EXERCISE DESCRIPTION: Word for word, reproduce the data that follows.

MATERIAL FOR THIS EXERCISE:

- Tetradecanoylphorbol Acetate affects folic acid transport, in Retina, Cell Line, Tumor (PMID 18207340)
- [Tetradecanoylphorbol Acetate affects folic acid transport] which results in decreased uptake of Folic Acid, in Retina, Cell Line, Tumor (PMID 18207340)
- Tetradecanoylphorbol Acetate results in decreased G2/M transition of mitotic cell cycle, in HL-60 Cells (PMID 26330309)
- Metformin inhibits the reaction [Tetradecanoylphorbol Acetate results in decreased glutathione biosynthetic process], in THP-1 Cells, Cytosol (PMID 29499335)
- Metformin inhibits the reaction [Tetradecanoylphorbol Acetate results in decreased glutathione biosynthetic process], in THP-1 Cells, Mitochondria (PMID 29499335)
- Tetradecanoylphorbol Acetate results in decreased glutathione biosynthetic process, in THP-1 Cells, Cytosol (PMID 29499335)
- Tetradecanoylphorbol Acetate results in decreased glutathione biosynthetic process, in THP-1 Cells, Mitochondria (PMID 29499335)
- [MK-8776 co-treated with Tetradecanoylphorbol Acetate] results in increased granulocyte activation, in Bone Marrow, Cell Line, Tumor (PMID 37406967)
- fulvic acid inhibits the reaction [[Tetradecanoylphorbol Acetate co-treated with Calcimycin] results in increased histamine secretion by basophil], in Basophils, Cell Line, Tumor (PMID 21331654)
- [Tetradecanoylphorbol Acetate co-treated with Calcimycin] results in increased histamine secretion by basophil, in Basophils, Cell Line, Tumor (PMID 21331654)
- 3'(R)-O-beta-D-glucopyranosyl-3',4'-dihydroxanthyletin inhibits the reaction [[Tetradecanoylphorbol Acetate co-treated with Calcimycin] results in increased histamine secretion by mast cell], in Mast Cells, Cell Line (PMID 30496664)
- atractylon inhibits the reaction [[Tetradecanoylphorbol Acetate co-treated with Calcimycin] results in increased histamine secretion by mast cell], in Mast Cells, Cell Line (PMID 27553716)
- fraxetin inhibits the reaction [[Tetradecanoylphorbol Acetate co-treated with Calcimycin] results in increased histamine secretion by mast cell], in Mast Cells, Cell Line (PMID 30496664)
- galangin inhibits the reaction [[Tetradecanoylphorbol Acetate co-treated with Calcimycin] results in increased histamine secretion by mast cell], in Mast Cells, Cell Line (PMID 23535185)
- isopraeroside IV inhibits the reaction [[Tetradecanoylphorbol Acetate co-treated with Calcimycin] results in increased histamine secretion by mast cell], in Mast Cells, Cell Line (PMID 30496664)
- Ketotifen inhibits the reaction [[Tetradecanoylphorbol Acetate co-treated with Calcimycin] results in increased histamine secretion by mast cell], in Mast Cells, Cell Line (PMID 27553716)
- levistolide A inhibits the reaction [[Tetradecanoylphorbol Acetate co-treated with Calcimycin] results in increased histamine secretion by mast cell], in Mast Cells, Cell Line (PMID 30496664)
- marmesinin inhibits the reaction [[Tetradecanoylphorbol Acetate co-treated with Calcimycin] results in increased histamine secretion by mast cell], in Mast Cells, Cell Line (PMID 30496664)
- pyeongwee-san extract inhibits the reaction [[Tetradecanoylphorbol Acetate co-treated with Calcimycin] results in increased histamine secretion by mast cell], in Mast Cells, Cell Line (PMID 27553716)
- [Tetradecanoylphorbol Acetate co-treated with Calcimycin] results in increased histamine secretion by mast cell, in Mast Cells, Cell Line (PMID 23535185, 27553716, 30496664)
- Auranofin inhibits the reaction [Tetradecanoylphorbol Acetate results in increased histamine secretion mediated by immunoglobulin], in Basophils (PMID 6206106)
- Naloxone inhibits the reaction [Tetradecanoylphorbol Acetate results in increased histamine secretion mediated by immunoglobulin], in Leukocytes, Cells, Cultured (PMID 9372312)
- Tetradecanoylphorbol Acetate results in increased histamine secretion mediated by immunoglobulin, in Leukocytes, Cells, Cultured (PMID 9372312)
- Tetradecanoylphorbol Acetate results in increased histamine secretion mediated by immunoglobulin, in Basophils, Cells, Cultured (PMID 6180017)
- Tetradecanoylphorbol Acetate results in increased histamine secretion mediated by immunoglobulin, in Basophils (PMID 6206106)
- 4-aminobenzhydrazide inhibits the reaction [Tetradecanoylphorbol Acetate results in increased hypochlorous acid biosynthetic process], in Neutrophils, Cells, Cultured (PMID 7772042)
- Catechin analog inhibits the reaction [Tetradecanoylphorbol Acetate results in increased hypochlorous acid biosynthetic process], in Neutrophils, Cells, Cultured (PMID 26187476)
- epicatechin gallate inhibits the reaction [Tetradecanoylphorbol Acetate results in increased hypochlorous acid biosynthetic process], in Neutrophils, Cells, Cultured (PMID 26187476)
- [epigallocatechin gallate co-treated with gallocatechol co-treated with epicatechin gallate co-treated with Catechin analog] inhibits the reaction [Tetradecanoylphorbol Acetate results in increased hypochlorous acid biosynthetic process], in Neutrophils, Cells, Cultured (PMID 26187476)
- epigallocatechin gallate inhibits the reaction [Tetradecanoylphorbol Acetate results in increased hypochlorous acid biosynthetic process], in Neutrophils, Cells, Cultured (PMID 26187476)
- gallocatechol inhibits the reaction [Tetradecanoylphorbol Acetate results in increased hypochlorous acid biosynthetic process], in Neutrophils, Cells, Cultured (PMID 26187476)
- Tetradecanoylphorbol Acetate results in increased hypochlorous acid biosynthetic process, in Neutrophils, Cells, Cultured (PMID 26187476, 7772042)
- mangiferin inhibits the reaction [Tetradecanoylphorbol Acetate results in increased I-kappaB kinase/NF-kappaB signaling], in Neuroglia, Cell Line, Tumor (PMID 22465218)
- Tetradecanoylphorbol Acetate results in increased I-kappaB kinase/NF-kappaB signaling, in Neuroglia, Cell Line, Tumor (PMID 22465218)
- Tetradecanoylphorbol Acetate inhibits the reaction [Arsenic Trioxide results in decreased intracellular pH reduction], in U937 Cells (PMID 11304686)
- mangiferin inhibits the reaction [Tetradecanoylphorbol Acetate results in increased JNK cascade], in Neuroglia, Cell Line, Tumor (PMID 22465218)
- Oils, Volatile inhibits the reaction [[Tetradecanoylphorbol Acetate co-treated with Calcimycin] results in increased JNK cascade], in Jurkat Cells (PMID 23941771)
- Plant Oils inhibits the reaction [[Tetradecanoylphorbol Acetate co-treated with Calcimycin] results in increased JNK cascade], in Jurkat Cells (PMID 23941771)
- [Tetradecanoylphorbol Acetate co-treated with Calcimycin] results in increased JNK cascade, in Jurkat Cells (PMID 23941771)
- Tetradecanoylphorbol Acetate results in increased JNK cascade, in Neuroglia, Cell Line, Tumor (PMID 22465218)
- Tetradecanoylphorbol Acetate results in decreased lactate dehydrogenase activity, in THP-1 Cells (PMID 33130239)
- Dapsone inhibits the reaction [Tetradecanoylphorbol Acetate results in increased leukocyte chemotaxis], in Neutrophils (PMID 1732379)
- Sulfapyridine inhibits the reaction [Tetradecanoylphorbol Acetate results in increased leukocyte chemotaxis], in Neutrophils (PMID 1732379)
- Tetradecanoylphorbol Acetate results in increased leukocyte chemotaxis, in Neutrophils (PMID 1732379)
- fatostatin inhibits the reaction [Tetradecanoylphorbol Acetate results in increased lipid biosynthetic process], in THP-1 Cells, Intracellular Space (PMID 29499335)
- Metformin inhibits the reaction [Tetradecanoylphorbol Acetate results in increased lipid biosynthetic process], in THP-1 Cells, Intracellular Space (PMID 29499335)
- Tetradecanoylphorbol Acetate results in increased lipid biosynthetic process, in THP-1 Cells, Intracellular Space (PMID 29499335)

SOLUTION FOR THIS TASK:
- Tetradecanoylphorbol Acetate affects folic acid transport, in Retina, Cell Line, Tumor (PMID 18207340)
- [Tetradecanoylphorbol Acetate affects folic acid transport] which results in decreased uptake of Folic Acid, in Retina, Cell Line, Tumor (PMID 18207340)
- Tetradecanoylphorbol Acetate results in decreased G2/M transition of mitotic cell cycle, in HL-60 Cells (PMID 26330309)
- Metformin inhibits the reaction [Tetradecanoylphorbol Acetate results in decreased glutathione biosynthetic process], in THP-1 Cells, Cytosol (PMID 29499335)
- Metformin inhibits the reaction [Tetradecanoylphorbol Acetate results in decreased glutathione biosynthetic process], in THP-1 Cells, Mitochondria (PMID 29499335)
- Tetradecanoylphorbol Acetate results in decreased glutathione biosynthetic process, in THP-1 Cells, Cytosol (PMID 29499335)
- Tetradecanoylphorbol Acetate results in decreased glutathione biosynthetic process, in THP-1 Cells, Mitochondria (PMID 29499335)
- [MK-8776 co-treated with Tetradecanoylphorbol Acetate] results in increased granulocyte activation, in Bone Marrow, Cell Line, Tumor (PMID 37406967)
- fulvic acid inhibits the reaction [[Tetradecanoylphorbol Acetate co-treated with Calcimycin] results in increased histamine secretion by basophil], in Basophils, Cell Line, Tumor (PMID 21331654)
- [Tetradecanoylphorbol Acetate co-treated with Calcimycin] results in increased histamine secretion by basophil, in Basophils, Cell Line, Tumor (PMID 21331654)
- 3'(R)-O-beta-D-glucopyranosyl-3',4'-dihydroxanthyletin inhibits the reaction [[Tetradecanoylphorbol Acetate co-treated with Calcimycin] results in increased histamine secretion by mast cell], in Mast Cells, Cell Line (PMID 30496664)
- atractylon inhibits the reaction [[Tetradecanoylphorbol Acetate co-treated with Calcimycin] results in increased histamine secretion by mast cell], in Mast Cells, Cell Line (PMID 27553716)
- fraxetin inhibits the reaction [[Tetradecanoylphorbol Acetate co-treated with Calcimycin] results in increased histamine secretion by mast cell], in Mast Cells, Cell Line (PMID 30496664)
- galangin inhibits the reaction [[Tetradecanoylphorbol Acetate co-treated with Calcimycin] results in increased histamine secretion by mast cell], in Mast Cells, Cell Line (PMID 23535185)
- isopraeroside IV inhibits the reaction [[Tetradecanoylphorbol Acetate co-treated with Calcimycin] results in increased histamine secretion by mast cell], in Mast Cells, Cell Line (PMID 30496664)
- Ketotifen inhibits the reaction [[Tetradecanoylphorbol Acetate co-treated with Calcimycin] results in increased histamine secretion by mast cell], in Mast Cells, Cell Line (PMID 27553716)
- levistolide A inhibits the reaction [[Tetradecanoylphorbol Acetate co-treated with Calcimycin] results in increased histamine secretion by mast cell], in Mast Cells, Cell Line (PMID 30496664)
- marmesinin inhibits the reaction [[Tetradecanoylphorbol Acetate co-treated with Calcimycin] results in increased histamine secretion by mast cell], in Mast Cells, Cell Line (PMID 30496664)
- pyeongwee-san extract inhibits the reaction [[Tetradecanoylphorbol Acetate co-treated with Calcimycin] results in increased histamine secretion by mast cell], in Mast Cells, Cell Line (PMID 27553716)
- [Tetradecanoylphorbol Acetate co-treated with Calcimycin] results in increased histamine secretion by mast cell, in Mast Cells, Cell Line (PMID 23535185, 27553716, 30496664)
- Auranofin inhibits the reaction [Tetradecanoylphorbol Acetate results in increased histamine secretion mediated by immunoglobulin], in Basophils (PMID 6206106)
- Naloxone inhibits the reaction [Tetradecanoylphorbol Acetate results in increased histamine secretion mediated by immunoglobulin], in Leukocytes, Cells, Cultured (PMID 9372312)
- Tetradecanoylphorbol Acetate results in increased histamine secretion mediated by immunoglobulin, in Leukocytes, Cells, Cultured (PMID 9372312)
- Tetradecanoylphorbol Acetate results in increased histamine secretion mediated by immunoglobulin, in Basophils, Cells, Cultured (PMID 6180017)
- Tetradecanoylphorbol Acetate results in increased histamine secretion mediated by immunoglobulin, in Basophils (PMID 6206106)
- 4-aminobenzhydrazide inhibits the reaction [Tetradecanoylphorbol Acetate results in increased hypochlorous acid biosynthetic process], in Neutrophils, Cells, Cultured (PMID 7772042)
- Catechin analog inhibits the reaction [Tetradecanoylphorbol Acetate results in increased hypochlorous acid biosynthetic process], in Neutrophils, Cells, Cultured (PMID 26187476)
- epicatechin gallate inhibits the reaction [Tetradecanoylphorbol Acetate results in increased hypochlorous acid biosynthetic process], in Neutrophils, Cells, Cultured (PMID 26187476)
- [epigallocatechin gallate co-treated with gallocatechol co-treated with epicatechin gallate co-treated with Catechin analog] inhibits the reaction [Tetradecanoylphorbol Acetate results in increased hypochlorous acid biosynthetic process], in Neutrophils, Cells, Cultured (PMID 26187476)
- epigallocatechin gallate inhibits the reaction [Tetradecanoylphorbol Acetate results in increased hypochlorous acid biosynthetic process], in Neutrophils, Cells, Cultured (PMID 26187476)
- gallocatechol inhibits the reaction [Tetradecanoylphorbol Acetate results in increased hypochlorous acid biosynthetic process], in Neutrophils, Cells, Cultured (PMID 26187476)
- Tetradecanoylphorbol Acetate results in increased hypochlorous acid biosynthetic process, in Neutrophils, Cells, Cultured (PMID 26187476, 7772042)
- mangiferin inhibits the reaction [Tetradecanoylphorbol Acetate results in increased I-kappaB kinase/NF-kappaB signaling], in Neuroglia, Cell Line, Tumor (PMID 22465218)
- Tetradecanoylphorbol Acetate results in increased I-kappaB kinase/NF-kappaB signaling, in Neuroglia, Cell Line, Tumor (PMID 22465218)
- Tetradecanoylphorbol Acetate inhibits the reaction [Arsenic Trioxide results in decreased intracellular pH reduction], in U937 Cells (PMID 11304686)
- mangiferin inhibits the reaction [Tetradecanoylphorbol Acetate results in increased JNK cascade], in Neuroglia, Cell Line, Tumor (PMID 22465218)
- Oils, Volatile inhibits the reaction [[Tetradecanoylphorbol Acetate co-treated with Calcimycin] results in increased JNK cascade], in Jurkat Cells (PMID 23941771)
- Plant Oils inhibits the reaction [[Tetradecanoylphorbol Acetate co-treated with Calcimycin] results in increased JNK cascade], in Jurkat Cells (PMID 23941771)
- [Tetradecanoylphorbol Acetate co-treated with Calcimycin] results in increased JNK cascade, in Jurkat Cells (PMID 23941771)
- Tetradecanoylphorbol Acetate results in increased JNK cascade, in Neuroglia, Cell Line, Tumor (PMID 22465218)
- Tetradecanoylphorbol Acetate results in decreased lactate dehydrogenase activity, in THP-1 Cells (PMID 33130239)
- Dapsone inhibits the reaction [Tetradecanoylphorbol Acetate results in increased leukocyte chemotaxis], in Neutrophils (PMID 1732379)
- Sulfapyridine inhibits the reaction [Tetradecanoylphorbol Acetate results in increased leukocyte chemotaxis], in Neutrophils (PMID 1732379)
- Tetradecanoylphorbol Acetate results in increased leukocyte chemotaxis, in Neutrophils (PMID 1732379)
- fatostatin inhibits the reaction [Tetradecanoylphorbol Acetate results in increased lipid biosynthetic process], in THP-1 Cells, Intracellular Space (PMID 29499335)
- Metformin inhibits the reaction [Tetradecanoylphorbol Acetate results in increased lipid biosynthetic process], in THP-1 Cells, Intracellular Space (PMID 29499335)
- Tetradecanoylphorbol Acetate results in increased lipid biosynthetic process, in THP-1 Cells, Intracellular Space (PMID 29499335)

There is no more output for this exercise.